### PROBLEM TO SOLVE
A single stretch of the material below is to be transcribed exactly, starting at the line with "[GL0201] DG(18:3(9Z,12Z,15Z)/16:3(7Z,10Z,13Z)), prokaryotic" and ending after the line with "[GL0301] TG(16:0/16:0/16:0) [plastoglobuli]".

### DATA RECORDS
103. SLIME reaction
   [GL0201] DG(18:2(9Z,12Z)/16:2(7Z,10Z)), prokaryotic [chloroplastMembrane] => FA 16:2(7Z,10Z) chain [chloroplast] + FA 18:2(9Z,12Z) chain [chloroplast] + DG backbone [chloroplast]

104. SLIME reaction
   [GL0201] DG(18:2(9Z,12Z)/16:3(7Z,10Z,13Z)), prokaryotic [chloroplastMembrane] => FA 16:3(7Z,10Z,13Z) chain [chloroplast] + FA 18:2(9Z,12Z) chain [chloroplast] + DG backbone [chloroplast]

105. SLIME reaction
   [GL0201] DG(18:3(9Z,12Z,15Z)/16:2(7Z,10Z)), prokaryotic [chloroplastMembrane] => FA 16:2(7Z,10Z) chain [chloroplast] + FA 18:3(9Z,12Z,15Z) chain [chloroplast] + DG backbone [chloroplast]

106. SLIME reaction
   [GL0201] DG(18:3(9Z,12Z,15Z)/16:3(7Z,10Z,13Z)), prokaryotic [chloroplastMembrane] => FA 16:3(7Z,10Z,13Z) chain [chloroplast] + FA 18:3(9Z,12Z,15Z) chain [chloroplast] + DG backbone [chloroplast]

107. SLIME reaction
   [GL0301] TG(16:0/16:0/16:0) [plastoglobuli] => 3 FA 16:0 chain [chloroplast] + TG backbone [chloroplast]

108. SLIME reaction
   TG backbone + TG backbone + TG backbone + TG backbone => TG backbone  (chloroplast)

109. SLIME reaction
   [GL0301] TG(16:0_16:0_16:1(7Z)) [plastoglobuli] => 2 FA 16:0 chain [chloroplast] + FA 16:1(7Z) chain [chloroplast] + TG backbone [chloroplast]

110. SLIME reaction
   [GL0301] TG(16:0_16:1(7Z)_16:1(7Z)) [plastoglobuli] => FA 16:0 chain [chloroplast] + 2 FA 16:1(7Z) chain [chloroplast] + TG backbone [chloroplast]

111. SLIME reaction
   [GL0301] TG(16:0/16:0/16:2(7Z,10Z)) [plastoglobuli] => 2 FA 16:0 chain [chloroplast] + FA 16:2(7Z,10Z) chain [chloroplast] + TG backbone [chloroplast]

112. SLIME reaction
   [GL0301] TG(16:0_16:1(7Z)_16:2(7Z,10Z)) [plastoglobuli] => FA 16:0 chain [chloroplast] + FA 16:1(7Z) chain [chloroplast] + FA 16:2(7Z,10Z) chain [chloroplast] + TG backbone [chloroplast]

Subsystem: SLIME pseudo reaction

### RESULT FOR THIS EXERCISE
   [GL0201] DG(18:3(9Z,12Z,15Z)/16:3(7Z,10Z,13Z)), prokaryotic [chloroplastMembrane] => FA 16:3(7Z,10Z,13Z) chain [chloroplast] + FA 18:3(9Z,12Z,15Z) chain [chloroplast] + DG backbone [chloroplast]

107. SLIME reaction
   [GL0301] TG(16:0/16:0/16:0) [plastoglobuli] => 3 FA 16:0 chain [chloroplast] + TG backbone [chloroplast]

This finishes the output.